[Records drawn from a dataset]
◇ ◇ ◇ ◇ ◇

EAR140x: Enoyl-[acyl-carrier-protein] reductase (NADH) (n-C14:0) | H+ + NADH + Trans-Tetradec-2-enoyl-[acyl-carrier protein] => Myristoyl-ACP (n-C14:0ACP) + NAD+ | cytosol | 2.3.1.- | WP_011677772.1 | -
3OAS160: 3-oxoacyl-[acyl-carrier-protein] synthase (n-C16:0) | H+ + Malonyl-[acyl-carrier protein] + Myristoyl-ACP (n-C14:0ACP) => 3-Oxohexadecanoyl-[acyl-carrier protein] + Acyl carrier protein + CO2 | cytosol | 2.3.1.86 | fabF [WP_002819404_1] or WP_011677773.1 | -
3OAR160: 3-oxoacyl-[acyl-carrier-protein] reductase (n-C16:0) | 3-Oxohexadecanoyl-[acyl-carrier protein] + H+ + NADPH <=> R-3-hydroxypalmitoyl-[acyl-carrier protein] + NADP+ | cytosol | 2.3.1.86 | J3U91_RS06845 [WP_002818545_1] or WP_011677771.1 | -
3HAD160: 3-hydroxyacyl-[acyl-carrier-protein] dehydratase (n-C16:0) | R-3-hydroxypalmitoyl-[acyl-carrier protein] => H2O + Trans-Hexadec-2-enoyl-[acyl-carrier protein] | cytosol | 4.2.1.59 | fabZ [WP_002819402_1] | -
EAR160x: Enoyl-[acyl-carrier-protein] reductase (NADH) (n-C16:0) | H+ + NADH + Trans-Hexadec-2-enoyl-[acyl-carrier protein] => NAD+ + Palmitoyl-ACP (n-C16:0ACP) | cytosol | 1.3.1.9 | WP_011677772.1 | -
3OAS180: 3-oxoacyl-[acyl-carrier-protein] synthase (n-C18:0) | H+ + Malonyl-[acyl-carrier protein] + Palmitoyl-ACP (n-C16:0ACP) => 3-Oxooctadecanoyl-[acyl-carrier protein] + Acyl carrier protein + CO2 | cytosol | 2.3.1.41 | fabF [WP_002819404_1] or WP_011677773.1 | -
3OAR180: 3-oxoacyl-[acyl-carrier-protein] reductase (n-C18:0) | 3-Oxooctadecanoyl-[acyl-carrier protein] + H+ + NADPH <=> (R)-3-Hydroxyoctadecanoyl-[acyl-carrier protein] + NADP+ | cytosol | 1.1.1.100 | J3U91_RS06845 [WP_002818545_1] or WP_011677771.1 | -
3HAD180: 3-hydroxyacyl-[acyl-carrier-protein] dehydratase (n-C18:0) | (R)-3-Hydroxyoctadecanoyl-[acyl-carrier protein] => H2O + Trans-octadec-2-enoyl-[acyl-carrier protein] | cytosol | 4.2.1.61 | fabZ [WP_002819402_1] | -
EAR180x: Enoyl-[acyl-carrier-protein] reductase (NADH) (n-C18:0) | H+ + NADH + Trans-octadec-2-enoyl-[acyl-carrier protein] => NAD+ + Octadecanoyl-ACP (n-C18:0ACP) | cytosol | 1.3.1.9 | WP_011677772.1 | -
AACPS1: Acyl-[acyl-carrier-protein] synthetase (n-C14:0) | Acyl carrier protein + ATP + Tetradecanoate (n-C14:0) => AMP + Myristoyl-ACP (n-C14:0ACP) + Diphosphate | cytosol | 6.2.1.20 | - | -
AACPS3: Acyl-[acyl-carrier-protein] synthetase  (n-C16:0) | Acyl carrier protein + ATP + Hexadecanoate (n-C16:0) => AMP + Palmitoyl-ACP (n-C16:0ACP) + Diphosphate | cytosol | 6.2.1.20 | - | -
AACPS4: Acyl-[acyl-carrier-protein] synthetase  (n-C16:1) | Acyl carrier protein + ATP + Hexadecenoate (n-C16:1) => AMP + Cis-hexadec-9-enoyl-[acyl-carrier protein] (n-C16:1) + Diphosphate | cytosol | - | - | -
3OAS181: 3-oxoacyl-[acyl-carrier-protein] synthase (n-C18:1) | H+ + Cis-hexadec-9-enoyl-[acyl-carrier protein] (n-C16:1) + Malonyl-[acyl-carrier protein] => 3-oxo-cis-vacc-11-enoyl-[acyl-carrier protein] + Acyl carrier protein + CO2 | cytosol | 2.3.1.179 | fabF [WP_002819404_1] or WP_011677773.1 | -
3OAR181: 3-oxoacyl-[acyl-carrier-protein] reductase (n-C18:1) | 3-oxo-cis-vacc-11-enoyl-[acyl-carrier protein] + H+ + NADPH => (R)-3-hydroxy-cis-vacc-11-enoyl-[acyl-carrier protein] + NADP+ | cytosol | 1.1.1.100 | J3U91_RS06845 [WP_002818545_1] or WP_011677771.1 | -
3HAD181: 3-hydroxyacyl-[acyl-carrier-protein] dehydratase (n-C18:1) | (R)-3-hydroxy-cis-vacc-11-enoyl-[acyl-carrier protein] => H2O + Trans-3-cis-11-vacceoyl-[acyl-carrier protein] | cytosol | 4.2.1.61 | fabZ [WP_002819402_1] | -
EAR181x: Enoyl-[acyl-carrier-protein] reductase (NADH) (n-C18:1) | H+ + NADH + Trans-3-cis-11-vacceoyl-[acyl-carrier protein] => NAD+ + Cis-octadec-11-enoyl-[acyl-carrier protein] (n-C18:1) | cytosol | 1.3.1.9 | WP_011677772.1 | -
AACPS5: Acyl-[acyl-carrier-protein] synthetase  (n-C18:1) | Acyl carrier protein + ATP + Octadecenoate (n-C18:1) => AMP + Cis-octadec-11-enoyl-[acyl-carrier protein] (n-C18:1) + Diphosphate | cytosol | - | - | -
AACPS6: Acyl-[acyl-carrier-protein] synthetase  (n-C18:0) | Acyl carrier protein + ATP + Octadecanoate (n-C18:0) => AMP + Octadecanoyl-ACP (n-C18:0ACP) + Diphosphate | cytosol | 6.2.1.20 | - | -
AACPS7: Acyl-[acyl-carrier-protein] synthetase  (n-C12:0) | Acyl carrier protein + ATP + Dodecanoate (n-C12:0) => AMP + Dodecanoyl-ACP (n-C12:0ACP) + Diphosphate | cytosol | 6.2.1. | - | -
AACPS9: Acyl-[acyl-carrier-protein] synthetase  (n-C8:0) | Acyl carrier protein + ATP + Octanoate (n-C8:0) => AMP + Octanoyl-ACP (n-C8:0ACP) + Diphosphate | cytosol | 6.2.1. | - | -
T2DECAI: Trans-2-decenoyl-ACP isomerase | Trans-Dec-2-enoyl-[acyl-carrier protein] <=> Cis-dec-3-enoyl-[acyl-carrier protein] (n-C10:1) | cytosol | - | - | -
3OAS121: 3-oxoacyl-[acyl-carrier-protein] synthase (n-C12:1) | Cis-dec-3-enoyl-[acyl-carrier protein] (n-C10:1) + H+ + Malonyl-[acyl-carrier protein] => 3-oxo-cis-dodec-5-enoyl-[acyl-carrier protein] + Acyl carrier protein + CO2 | cytosol | 2.3.1.41 | fabF [WP_002819404_1] or WP_011677773.1 | -
3OAR121: 3-oxoacyl-[acyl-carrier-protein] reductase (n-C12:1) | 3-oxo-cis-dodec-5-enoyl-[acyl-carrier protein] + H+ + NADPH => (R)-3-hydroxy-cis-dodec-5-enoyl-[acyl-carrier protein] + NADP+ | cytosol | 1.1.1.100 | J3U91_RS06845 [WP_002818545_1] or WP_011677771.1 | -
3HAD121: 3-hydroxyacyl-[acyl-carrier-protein] dehydratase (n-C12:1) | (R)-3-hydroxy-cis-dodec-5-enoyl-[acyl-carrier protein] => H2O + Trans-3-cis-5-dodecenoyl-[acyl-carrier protein] | cytosol | 4.2.1.61 | fabZ [WP_002819402_1] | -
EAR121x: Enoyl-[acyl-carrier-protein] reductase (NADH) (n-C12:1) | H+ + NADH + Trans-3-cis-5-dodecenoyl-[acyl-carrier protein] => Cis-dodec-5-enoyl-[acyl-carrier protein] (n-C12:1) + NAD+ | cytosol | 1.3.1.9 | WP_011677772.1 | -
3OAS141: 3-oxoacyl-[acyl-carrier-protein] synthase (n-C14:1) | Cis-dodec-5-enoyl-[acyl-carrier protein] (n-C12:1) + H+ + Malonyl-[acyl-carrier protein] => 3-oxo-cis-myristol-7-eoyl-[acyl-carrier protein] + Acyl carrier protein + CO2 | cytosol | 2.3.1.41 | fabF [WP_002819404_1] or WP_011677773.1 | -
3OAR141: 3-oxoacyl-[acyl-carrier-protein] reductase (n-C14:1) | 3-oxo-cis-myristol-7-eoyl-[acyl-carrier protein] + H+ + NADPH => (R)-3-hydroxy-cis-myristol-7-eoyl-[acyl-carrier protein] + NADP+ | cytosol | 1.1.1.100 | J3U91_RS06845 [WP_002818545_1] or WP_011677771.1 | -
3HAD141: 3-hydroxyacyl-[acyl-carrier-protein] dehydratase (n-C14:1) | (R)-3-hydroxy-cis-myristol-7-eoyl-[acyl-carrier protein] => H2O + Trans-3-cis-7-myristoleoyl-[acyl-carrier protein] | cytosol | 4.2.1.61 | fabZ [WP_002819402_1] | -
EAR141x: Enoyl-[acyl-carrier-protein] reductase (NADH) (n-C14:1) | H+ + NADH + Trans-3-cis-7-myristoleoyl-[acyl-carrier protein] => NAD+ + Cis-tetradec-7-enoyl-[acyl-carrier protein] (n-C14:1) | cytosol | 1.3.1.9 | WP_011677772.1 | -
3OAS161: 3-oxoacyl-[acyl-carrier-protein] synthase (n-C16:1) | H+ + Malonyl-[acyl-carrier protein] + Cis-tetradec-7-enoyl-[acyl-carrier protein] (n-C14:1) => 3-oxo-cis-palm-9-eoyl-[acyl-carrier protein] + Acyl carrier protein + CO2 | cytosol | 2.3.1.41 | fabF [WP_002819404_1] or WP_011677773.1 | -
3OAR161: 3-oxoacyl-[acyl-carrier-protein] reductase (n-C16:1) | 3-oxo-cis-palm-9-eoyl-[acyl-carrier protein] + H+ + NADPH => (R)-3-hydroxy-cis-palm-9-eoyl-[acyl-carrier protein] + NADP+ | cytosol | 1.1.1.100 | J3U91_RS06845 [WP_002818545_1] or WP_011677771.1 | -
3HAD161: 3-hydroxyacyl-[acyl-carrier-protein] dehydratase (n-C16:1) | (R)-3-hydroxy-cis-palm-9-eoyl-[acyl-carrier protein] => H2O + Trans-3-cis-9-palmitoleoyl-[acyl-carrier protein] | cytosol | 4.2.1.61 | fabZ [WP_002819402_1] | -
EAR161x: Enoyl-[acyl-carrier-protein] reductase (NADH) (n-C16:1) | H+ + NADH + Trans-3-cis-9-palmitoleoyl-[acyl-carrier protein] => Cis-hexadec-9-enoyl-[acyl-carrier protein] (n-C16:1) + NAD+ | cytosol | 1.3.1.9 | WP_011677772.1 | -
ALAALAr: D-alanine-D-alanine ligase (reversible) | 2 D-Alanine + ATP <=> ADP + D-Alanyl-D-alanine + H+ + Phosphate | cytosol | 6.3.2.4 | J3U91_RS07010 [WP_002820152_1] | -
UGMDDS: UDP-N-acetylmuramoyl-L-alanyl-D-glutamyl-meso-2,6-diaminopimeloyl-D-alanyl-D-alanine synthetase | D-Alanyl-D-alanine + ATP + UDP-N-acetylmuramoyl-L-alanyl-D-gamma-glutamyl-meso-2,6-diaminopimelate => ADP + H+ + Phosphate + UDP-N-acetylmuramoyl-L-alanyl-D-glutamyl-meso-2,6-diaminopimeloyl-D-alanyl-D-alanine | cytosol | 6.3.2.10 | WP_011677797.1 | -
PAPPT3: Phospho-N-acetylmuramoyl-pentapeptide-transferase (meso-2,6-diaminopimelate) | Undecaprenyl phosphate + UDP-N-acetylmuramoyl-L-alanyl-D-glutamyl-meso-2,6-diaminopimeloyl-D-alanyl-D-alanine => Undecaprenyl-diphospho-N-acetylmuramoyl-L-alanyl-D-glutamyl-meso-2,6-diaminopimeloyl-D-alanyl-D-alanine + UMP | cytosol | 2.7.8.13 | WP_011677633.1 | -
UAGPT3: UDP-N-acetylglucosamine-N-acetylmuramyl-(pentapeptide)pyrophosphoryl-undecaprenol N-acetylglucosamine transferase | UDP-N-acetyl-D-glucosamine + Undecaprenyl-diphospho-N-acetylmuramoyl-L-alanyl-D-glutamyl-meso-2,6-diaminopimeloyl-D-alanyl-D-alanine => H+ + Undecaprenyl-diphospho-N-acetylmuramoyl-(N-acetylglucosamine)-L-ala-D-glu-meso-2,6-diaminopimeloyl-D-ala-D-ala + UDP | cytosol | 2.4.1.227 | WP_011677631.1 | -
FACOAE140: Fatty-acid-CoA thioesterase (tetradecanoate) | H2O + Tetradecanoyl-CoA (n-C14:0CoA) => CoA + H+ + Tetradecanoate (n-C14:0) | cytosol | 3.1.2.2 | - | -
FACOAE181: Fatty-acid-CoA thioesterase (octadecenoate) | H2O + Octadecenoyl-CoA (n-C18:1CoA) => CoA + H+ + Octadecenoate (n-C18:1) | cytosol | - | - | -
FACOAE80: Fatty-acid-CoA thioesterase (octanoate) | H2O + Octanoyl-CoA (n-C8:0CoA) => CoA + H+ + Octanoate (n-C8:0) | cytosol | - | - | -
FACOAL141t2pp: Fatty-acid-CoA ligase (tetradecenoate transport via vectoral Co-A coupling) | ATP [cytosol] + CoA [cytosol] + H+ [periplasm] + Tetradecenoate (n-C14:1) [periplasm] => AMP [cytosol] + H+ [cytosol] + Diphosphate [cytosol] + Tetradecenoyl-CoA (n-C14:1CoA) [cytosol] | several | - | - | -
FACOAE141: Fatty-acid-CoA thioesterase (tetradecenoate) | H2O + Tetradecenoyl-CoA (n-C14:1CoA) => CoA + H+ + Tetradecenoate (n-C14:1) | cytosol | - | - | -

◇ ◇ ◇ ◇ ◇

▸ TASK REQUIREMENTS
Set down exactly the lines that begin the records and continue through the line bearing "3OAR180: 3-oxoacyl-[acyl-carrier-protein] reductase"; include both ends.

▸ TASK SOLUTION
EAR140x: Enoyl-[acyl-carrier-protein] reductase (NADH) (n-C14:0) | H+ + NADH + Trans-Tetradec-2-enoyl-[acyl-carrier protein] => Myristoyl-ACP (n-C14:0ACP) + NAD+ | cytosol | 2.3.1.- | WP_011677772.1 | -
3OAS160: 3-oxoacyl-[acyl-carrier-protein] synthase (n-C16:0) | H+ + Malonyl-[acyl-carrier protein] + Myristoyl-ACP (n-C14:0ACP) => 3-Oxohexadecanoyl-[acyl-carrier protein] + Acyl carrier protein + CO2 | cytosol | 2.3.1.86 | fabF [WP_002819404_1] or WP_011677773.1 | -
3OAR160: 3-oxoacyl-[acyl-carrier-protein] reductase (n-C16:0) | 3-Oxohexadecanoyl-[acyl-carrier protein] + H+ + NADPH <=> R-3-hydroxypalmitoyl-[acyl-carrier protein] + NADP+ | cytosol | 2.3.1.86 | J3U91_RS06845 [WP_002818545_1] or WP_011677771.1 | -
3HAD160: 3-hydroxyacyl-[acyl-carrier-protein] dehydratase (n-C16:0) | R-3-hydroxypalmitoyl-[acyl-carrier protein] => H2O + Trans-Hexadec-2-enoyl-[acyl-carrier protein] | cytosol | 4.2.1.59 | fabZ [WP_002819402_1] | -
EAR160x: Enoyl-[acyl-carrier-protein] reductase (NADH) (n-C16:0) | H+ + NADH + Trans-Hexadec-2-enoyl-[acyl-carrier protein] => NAD+ + Palmitoyl-ACP (n-C16:0ACP) | cytosol | 1.3.1.9 | WP_011677772.1 | -
3OAS180: 3-oxoacyl-[acyl-carrier-protein] synthase (n-C18:0) | H+ + Malonyl-[acyl-carrier protein] + Palmitoyl-ACP (n-C16:0ACP) => 3-Oxooctadecanoyl-[acyl-carrier protein] + Acyl carrier protein + CO2 | cytosol | 2.3.1.41 | fabF [WP_002819404_1] or WP_011677773.1 | -
3OAR180: 3-oxoacyl-[acyl-carrier-protein] reductase (n-C18:0) | 3-Oxooctadecanoyl-[acyl-carrier protein] + H+ + NADPH <=> (R)-3-Hydroxyoctadecanoyl-[acyl-carrier protein] + NADP+ | cytosol | 1.1.1.100 | J3U91_RS06845 [WP_002818545_1] or WP_011677771.1 | -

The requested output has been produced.